Copy the lines below verbatim. Begin with the first and end with the line containing "Novel signaling networks".

··· Excerpted records

Organism: Homo sapiens
Category: Drug Action

Compounds and other labels in the diagram
Naphazoline

Pathway: Naphazoline Drug Metabolism Action Pathway (PW145752)
MNXR153083: Bile acid Coenzyme A: amino acid N-acyltransferase

Reaction: chenodeoxycholoyl-CoA + taurine = CoA + Taurochenodeoxycholate
Mass and charge balanced.
EC numbers: 2.3.1.65 (bile acid-CoA:amino acid N-acyltransferase)

The same reaction in each source database:
- BiGG BAAT5x (Bile acid Coenzyme A: amino acid N-acyltransferase): Coenzyme A + Taurochenodeoxycholate = Chenodeoxycholoyl coenzyme a + Taurine C2H7NO3S
- BiGG RE1845C (Bile Acid-CoA:Amino Acid N-Acyltransferase): Coenzyme A + Taurochenodeoxycholate = Taurine C2H7NO3S + Chenodeoxycholoyl coenzyme a
Regulation of PTPIP51 in melanoma
Fundamental role of dendritic cells in inducing Th2 responses. Byoungjae Kim, et al. Korean J Intern Med. 2018 May;33(3):483-489. PMC5943655, F3

Novel signaling networks that provoke dendritic cell (DC) to induce Th2 or Th17 immunity. Decreased cyclic AMP (cAMP) concentration in dendritic cell provoke Th2 immunity via G-protein-coupled receptor (GPCR)/cAMP/ protein kinase A (PKA) signaling whereas increased cAMP concentration induce Th17 immunity through the same pathway. Gαs, stimulatory Gα subunit; Gαi, inhibitory Gα subunit.
Variants in Albifimbria verrucaria: enzyme immobilization and preparation of a bilirubin oxidase-based air breathing cathode, evaluation by constant monitoring over 45 days, analysis of effect of electrolyte composition on the cathode oxygen reduction reaction output, and of deactivation of the electrocatalytic activity of the enzyme in phosphate buffer saline solution and in activated sludge, anions and cations in autoclaved activated sludge with PBS, overview. Enzyme deactivation is also studied in activated sludge to simulate an environment close to the real waste operation with pollutants, solid particles and bacteria. The presence of low-molecularweight soluble contaminants is identified as the main reason for an immediate enzymatic deactivation within few hours of cathode operation. The presence of solid particles and bacteria does not affect the natural degradation of the enzyme [Santoro 2016]; enzyme immobilization on an electrode, bilirubin oxidase adsorbed on a nanocomposite modified electrode has three distinct redox sites within that show pH dependence: the 1st redox centre with the highest redox potential Ec(1st) = 404 mV vs. Ag/AgCl (614 mV vs. NHE at pH 7.0) exhibits pH dependence with a slope -dEc(1st)/dpH = 66 mVunder a non-turnover process. The 2nd redox centre with a potential Ec(2nd) = 228 mV vs. Ag/AgCl (438 mV vs. NHE at pH 7.0) is not dependent on pH in the absence and presence of O2. Finally, the 3rd redox site with a redox potential Ec(3rd) = 92 mVvs. Ag/AgCl (302 mV vs. NHE at pH 7.0) exhibits pH dependence for a cathodic process with -dEc(3rd)/dpH = 70 mV and for anodic process with -dEa(3rd)/dpH = 73 mV, respectively. Two break points for dependence of Ec(1st) or Ec(3rd) on pH are observed for the 1st (T1) site and the 3rd site assigned to involvement of two acidic amino acids, Asp105 and Glu463. Potential difference between cathodic peaks of BOD as a dependence on pH, overview [Filip 2014]; immobilization of bilirubin oxidase on graphene oxide flakes with different negative charge density for oxygen reduction, effect of graphene oxide charge density on enzyme coverage, electron transfer rate and current density. An effective bilirubin oxidase-based biocathode using graphene oxide can be prepared in 2 steps: 1. electrostatic adsorption of the enzyme on graphene oxide, 2. electrochemical reduction of the enzyme-elektrode composite to form a electrochemically reduced graphene oxide-enzyme film (BOD-ErGO) on the electrode, identification of an optimal charge density of graphene oxide for BOD-ErGO composite preparation, method evaluation and electrode characterization, detailed overview. Results reveal that 1. there is an optimal density of a negative surface charge density needed to obtain high j, GAMMA and kS, 2. a lower negative surface charge density is needed to achieve the highest kS compared to j, GAMMA, and 3. current density is influenced mainly by GAMMA and to lesser extent by kS, suggesting that the electron exchange in all cases is fast enough for not being a limiting factor in a biocatalytic current generation [Filip 2017]
Variants in Albifimbria verrucaria: mediator-free direct electron transfer (DET)-type of immobilization between biocatalysts and electrode surface is achieved by favorable adsorption of BOD on solid surfaces: electrochemical conditioning of aminocarbon nanotubes on a graphene support in an alkaline solution is used to produce -NHOH as hydrophilic functional groups for the efficient immobilization of bilirubin oxidase enzyme. Application of the immobilized enzyme for direct electrocatalytic reduction of O2 is investigated. The onset potential of 0.81 V versus NHE and peak current density of 2.3 mAcm2 for rotating modified electrode at 1250 rpm indicate improved biocatalytic activity of the proposed system for O2 reduction, immobilization of the enzyme on target amino-CNT-Gr modified electrode, method evaluation, detailed overview [Navaee 2015]; mediator-less, direct electro-catalytic reduction of oxygen to water is achieved on spectrographite electrodes modified by physical adsorption of bilirubin oxidases from Myrothecium verrucaria. The existence of an alternative resting form of the enzyme is validated. Effects on the catalytic cycle by temperature, pH and the presence of halogens in the buffer, overview [Tasca 2015]; N394A/W396T (the enzymatic activity of the mutant is prominently decreased compared to the wild type enzyme. The enzyme shows shifts in the redox potential of type I copper towards negative direction by more than 100 mV and decreases in cathodic current in electrochemistry, whereas optical and magnetic properties of type I copper are not affected or sparingly affected) [Kataoka 2020]; W396A (the enzymatic activity of the mutant is prominently decreased compared to the wild type enzyme. The enzyme shows shifts in the redox potential of type I copper towards negative direction by more than 100 mV and decreases in cathodic current in electrochemistry, whereas optical and magnetic properties of type I copper are not affected or sparingly affected) [Kataoka 2020]; W396F (the enzymatic activity of the mutant is prominently decreased compared to the wild type enzyme. The enzyme shows shifts in the redox potential of type I copper towards negative direction by more than 100 mV and decreases in cathodic current in electrochemistry, whereas optical and magnetic properties of type I copper are not affected or sparingly affected) [Kataoka 2020]; W396T (the enzymatic activity of the mutant is prominently decreased compared to the wild type enzyme. The enzyme shows shifts in the redox potential of type I copper towards negative direction by more than 100 mV and decreases in cathodic current in electrochemistry, whereas optical and magnetic properties of type I copper are not affected or sparingly affected) [Kataoka 2020]
Variants in Albifimbria verrucaria: W396Y (the enzymatic activity of the mutant is prominently decreased compared to the wild type enzyme. The enzyme shows shifts in the redox potential of type I copper towards negative direction by more than 100 mV and decreases in cathodic current in electrochemistry, whereas optical and magnetic properties of type I copper are not affected or sparingly affected) [Kataoka 2020]; M467Q (the mutant is inactive against bilirubin. A post-translational crosslink between Trp396 and His398, formed in the vicinity of the T1Cu site in wild type enzyme, is absent in the mutant) [Akter 2018]; M467Q (the catalytic activity of the mutant is quite low (about 0.3% of wild type activity)) [Tokiwa 2018]; W396A (the mutant shows increased activity with bilirubin, 2,2'-azino-bis(3-ethylbenzothiazoline-6-sulfonic acid) or ferricyanide compared to the wild type enzyme) [Koval 2019]; W396D (the mutant shows practically zero activity compared to the wild type enzyme) [Koval 2019]; W396F (the mutant shows decreased activity with bilirubin and increased activity with 2,2'-azino-bis(3-ethylbenzothiazoline-6-sulfonic acid) or ferricyanide compared to the wild type enzyme) [Koval 2019]
Subunits in Albifimbria verrucaria: monomer (1 * 64000, difference to deduced MW may be due to glycosylation, SDS-PAGE) [Koikeda 1993]; monomer (1 * 45000-50000, smear, SDS-PAGE) [Xu 1996]; monomer (1 * 63000, recombinant wild-type enzyme, SDS-PAGE) [Shimizu 1999]; monomer (1 * 66000, authentic enzyme, SDS-PAGE) [Shimizu 1999]; x * 66000, SDS-PAGE [Kataoka 2005a]; molecular-dynamics simulation of a BOD-mediator complex, mediator is 2,2'-azino-bis(3-ethylbenzthiazoline-6-sulfonic acid), i.e. ABTS, overview [Mizutani 2010]; x * 63000 [Liu 2009]; x * 64200 [Dos Santos 2010]; monomer (1 * 68100, SDS-PAGE) [Han 2012]; x * 60000, SDS-PAGE [Tang 2020]; x * 68000, SDS-PAGE [Gross 2017, BRENDA reference 765172]; monomer (1 * 60000, SDS-PAGE) [Tokiwa 2018]
Molecular weight in Albifimbria verrucaria: 52000 Da (gel filtration) [Tanaka 1982, Murao 1981]; 59950 Da (deduced from amino acid sequence) [Koikeda 1993]; 64000 Da (1 * 64000, difference to deduced MW may be due to glycosylation, SDS-PAGE) [Koikeda 1993]; 63000 Da (1 * 63000, recombinant wild-type enzyme, SDS-PAGE) [Shimizu 1999]; 66000 Da (1 * 66000, authentic enzyme, SDS-PAGE) [Shimizu 1999]; 66000 Da (x * 66000, SDS-PAGE) [Kataoka 2005a]; 66000 Da (all mutants expressed in Pichia pastoris, SDS-PAGE) [Kataoka 2005b]; 68000 Da [Katano 2009]; 63000 Da (x * 63000) [Liu 2009]; 64200 Da [Dos Santos 2010]; 68000 Da (about, native PAGE) [Han 2012]; 68100 Da (1 * 68100, SDS-PAGE) [Han 2012]
pH optimum in Albifimbria verrucaria: 8 [Tanaka 1982, Murao 1981, Chen 1998]; 5-7 (oxidation of 1,1'-dimethylferrocene, activity decreases above pH 7.5) [Male 1994]; 2.7 (oxidation of 2,2'-azino-bis(3-ethylbenzthioline-6-sulfonic acid)) [Xu 1996]; 8.2 (oxidation of syringaldazine) [Xu 1996]; 8.2 (oxidation of conjugated and unconjugated bilirubin) [Zhou 1999]; 7.5 [Kataoka 2005a]; 4 (using 2,2'-azino-bis(3-ethylbenzothiazoline-6-sulfonic acid) as a substrate) [Otsuka 2007]; 6.5-7.5 (using p-phenylenediamine as a substrate) [Otsuka 2007]; 8-8.5 (using o-aminophenol as a substrate) [Otsuka 2007]; 6 [Katano 2008]; 7 (activity assay) [Katano 2009]; 8 (assay at) [Iwaki 2010]; 5 (with substrate remazol brilliant blue R, in absence of 2,2'-azino-bis(3-ethylbenzothiazoline-6-sulfonic acid)) [Liu 2009]; 8 (with substrate remazol brilliant blue R and activating 2,2'-azino-bis(3-ethylbenzothiazoline-6-sulfonic acid)) [Liu 2009]; 6 (assay at, substrate 2,2'-azino-bis(3-ethylbenzothiazoline-6-sulfonic acid)) [Dos Santos 2010]; BODs display a high activity and stability at neutral pH [Mano 2012]; 7.5 (substrate bilirubin) [Han 2012]; 7.5 (assay at) [Santoro 2016]; 7-8.5 [Tasca 2015]; 8 (enzyme nanoparticles immobilized on polyethylene film) [Rawal 2021]; 7 [BRENDA reference 765172]
pH range in Albifimbria verrucaria: 4.5-8.2 (under acidic condition enzyme oxidizes only conjugated bilirubin) [Zhou 1999]; 3.5-4.5 (using 2,2'-azino-bis(3-ethylbenzothiazoline-6-sulfonic acid) as a substrate) [Otsuka 2007]; 6.5-8 (using p-phenylenediamine or o-aminophenol as a substrate) [Otsuka 2007]; 5-8.5 (activity range with substrate remazol brilliant blue R, profile overview) [Liu 2009]; 3-9.5 (activity range, inactive above and below. In reaction with electron donor substrates, the enzyme exhibits the maximal activity at acidic pH values: pH 4.0 for 2,2'-azino-bis-[3-ethylbenzthiazoline-6-sulfonic acid] (ABTS) and pH 3.0 for potassium ferricyanide. Catalytic activity decreases on pH increase, and the enzyme becomes completely inactive at pH above 9.5. At neutral pH values, bilirubin oxidase retains about 50% maximal activity in oxidation of both substrates. In reaction with a hydrogen atom donor (catechol), the pH profile of the enzyme activity is shifted to alkaline values: enzymatic activity is not exhibited at pH below 6.0. This is probably related with the higher reactivity of the substrate as a phenolate anion) [Khlupova 2015]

······

**Response to the task**
Organism: Homo sapiens
Category: Drug Action

Compounds and other labels in the diagram
Naphazoline

Pathway: Naphazoline Drug Metabolism Action Pathway (PW145752)
MNXR153083: Bile acid Coenzyme A: amino acid N-acyltransferase

Reaction: chenodeoxycholoyl-CoA + taurine = CoA + Taurochenodeoxycholate
Mass and charge balanced.
EC numbers: 2.3.1.65 (bile acid-CoA:amino acid N-acyltransferase)

The same reaction in each source database:
- BiGG BAAT5x (Bile acid Coenzyme A: amino acid N-acyltransferase): Coenzyme A + Taurochenodeoxycholate = Chenodeoxycholoyl coenzyme a + Taurine C2H7NO3S
- BiGG RE1845C (Bile Acid-CoA:Amino Acid N-Acyltransferase): Coenzyme A + Taurochenodeoxycholate = Taurine C2H7NO3S + Chenodeoxycholoyl coenzyme a
Regulation of PTPIP51 in melanoma
Fundamental role of dendritic cells in inducing Th2 responses. Byoungjae Kim, et al. Korean J Intern Med. 2018 May;33(3):483-489. PMC5943655, F3

Novel signaling networks that provoke dendritic cell (DC) to induce Th2 or Th17 immunity. Decreased cyclic AMP (cAMP) concentration in dendritic cell provoke Th2 immunity via G-protein-coupled receptor (GPCR)/cAMP/ protein kinase A (PKA) signaling whereas increased cAMP concentration induce Th17 immunity through the same pathway. Gαs, stimulatory Gα subunit; Gαi, inhibitory Gα subunit.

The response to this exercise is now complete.